A 10ka Holocene record of cyclic precipitation in a closed catchment in SE Australia, associated with episodes of solar Grand Minima and variations in galactic cosmic ray flux

Lake George is a closed basin located 50 km north-east of Canberra, in southeastern Australia.  Historical records indicate that lake levels directly reflect precipitation; eight cycles of high water levels (up to 7m depth), interspersed with dry lake conditions, have occurred since 1820 CE. Over longer time scales, shoreline sediments also record phases of high water up to 14m depth in Lake George during the past 15000 years.

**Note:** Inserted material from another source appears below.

Column: media-4.xlsx-Array_Data_3-Antibody_Array_Assay_Results; media-4.xlsx-Array_Data_3-Assay_Data; media-4.xlsx-Sheet5-Unnamed_0; media-4.xlsx-Array_Data_2-Antibody_Name; media-4.xlsx-Array_Data_2-Antibody_Name_1; and 3 more
Caption: a panel of kinases in isolated LAM-cells through a kinase array (Fig. 2H and **Supplementary Database S3**)
Genes (275): ROCK1, MAP2K5, EPHX1, PTK7, STAT6, ILK, EPHB4, CSNK1G1, CAMK1G, CSNK2A1, DMPK, BCR, GSK3B, PRKX, HIPK2, MLKL, LATS1, ROR2, ARG2, PRKAG2, ANK1, MAP4K4, PAK2, PRKCSH, ERBB3, ILKAP, CAMKK1, PRKG1, HERC3, MAP3K13, MAP4K5, FGFR1OP2, CSF2, MST1R, CDK9, FGFR2, PRKAA2, EPHB2, SGK1, MUSK, YES1, PICK1, GRAP2, RPS6KB2, PRKCA, EPHB1, FGFR4, CSNK2A2, STK11, EPB41L1, EIF2AK2, MAST2, YARS1, TYK2, IKBKB, FLT1, FGR, ATM, MAPK9, CSNK1E, NTRK3, HERC4, MELK, NTRK2, EGFR, PRKACA, LAMTOR3, MASTL, MAP2K6, MAPK1, LCK, CDKL3, MAPK11, CDK5RAP3, IGFBP1, RPS6KB1, MAPKAPK2, WNK2, CAMK1, THAP12, SRC, SLPI, CDK5R1, STAT5A, DYRK2, DYRK1A, ZAP70, IRAK4, EFNA1, MAPKAPK5, SGK3, PRKD3, LRRK2, EPB41, STAT5B, CDKL2, EPB41L3, ACTR1B, IGFBP6, MAP2K3, AHSA1, ROR1, MYLIP, BUB1B, PRKACG, PRKAB1, FES, RPS6KA3, RNASEL, HIPK4, NPR2, TIE1, JAK3, EPHA7, CDK4, MAPK10, FYN, TWF1, PRKCI, MAPK6, CAMKK2, MYLK, MAPK4, EPHA6, AKT1, MYO9A, PIM1, PRIM2, PRKAR1B, RPS6, EPDR1, NEK2, ACVR1B, BMPR2, CDKL1, EPHB3, DYRK4, EPHA2, PRKRA, MAP3K11, PAK3, IRAK3, CAMKV, RNMT, CSF1R, PRKAA1, MAP3K15, CDK2, CAMK1D, INSRR, PAK4, EFNA3, CDC25A, CDK5, CDK6, MYLK2, PRKCZ, LIMK1, MYO7A, CSNK1G2, EPM2A, MTOR, MAP3K5, CDK7, RAF1, EPHA4, SGK2, TGFB1I1, BMPR1A, PRKD2, WNK3, PRKDC, PRKAB2, RNASEH1, CDC25B, FLT3, GRK5, ZMYND8, HIPK1, EPHA5, CDKL4, CAMK2B, CEP43, IRAK1, CDC25C, GRK1, FGFRL1, MAP3K3, CDK11A, BUB1, MAPK3, PRKACB, SYK, CDKL5, ERBIN, CSF2RA, MAPK14, IRAK2, PDGFRB, PDGFRA, IKBKE, AKT2, MAP3K7, CSNK1D, TAB1, FLT4, STAT4, FGFR1, LIMK2, RNASEH2A, INS, SRSF10, CSF1, RPS6KA2, TGFB1, EPB42, BRAF, MAP3K4, STAT2, CDK8, RPS6KC1, GRK6, MAP2K2, STAT1, RET, MAP3K1, PLK4, ROCK2, DYRK3, CDK3, IKBKG, PAK1, ANP32A, AXL, PLK1, MYO3A, GRK4, TWF2, MYO9B, FLT3LG, TYRO3, EPHB6, CHEK1, MAPK12, MAPKAPK3, PA2G4, GRK7, DYRK1B, RPS6KA1, CAMK2A, KDR, EFNA5, BMPR1B, MAP2K1, MAPK8, ERBB2, STAT3, PTK2, PRKCD, ABL2, PRKAR2A, GAPDH, PTK2B, SH3BP5, PTK6, CAMK2D, CAMK4, RPS6KA6, PIM3, ELP1, CHEK2, MAPK13, TEK, RPS6KA5, MERTK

Optically stimulated luminescence (OSL) chronologies show multiple high lake phases extending through the Holocene, with a dominant cyclic pattern of c. 2300 y.

Here we compare the Holocene lake-level data with astronomical and solar phenomena over the same time period. In particular, we calculate a cyclicity in the Grand Alignments (GAs) of the four Jovian planets of 4628 y and near GAs occurring at 2314 y intervals, the timing of which is coeval with the Lake George filling events. GAs have been observed to align with Grand Minima (GMs) (eg Maunder and Spoerer Minima) in solar activity (sunspots) which produce phases of high galactic cosmic ray flux on Earth. The timing of GMs is obtained by reconstruction of ¹⁰Be and ¹⁴C fluxes as recorded in terrestrial sediments.  These high fluxes also appear to show a temporal relationship with occurrence of the lake level highs. 

The recognition of cosmic ray flux episodes, rather than individual GMs, strongly indicates an association between observed solar activity and the high lake levels as preserved in the Lake George sediment archive. The time span 0-9.4ka contains four GM episodes and 13 OSL dated lake levels.  Of the latter, 69% date within the episodes of GM. The evidence suggests that precipitation in the Lake George basin has been associated with Jovian planet grand alignments and near GAs for at least the past 15000 years, and with phases of reduced solar and interplanetary magnetic field  strength and increased GCR flux in the vicinity of the Earth. 

The study supports the hypothesis that solar activity exhibits the well -known Hallstatt cycle periodicity (2300 yr).  Mechanisms for cause and effect remain subjects for further study.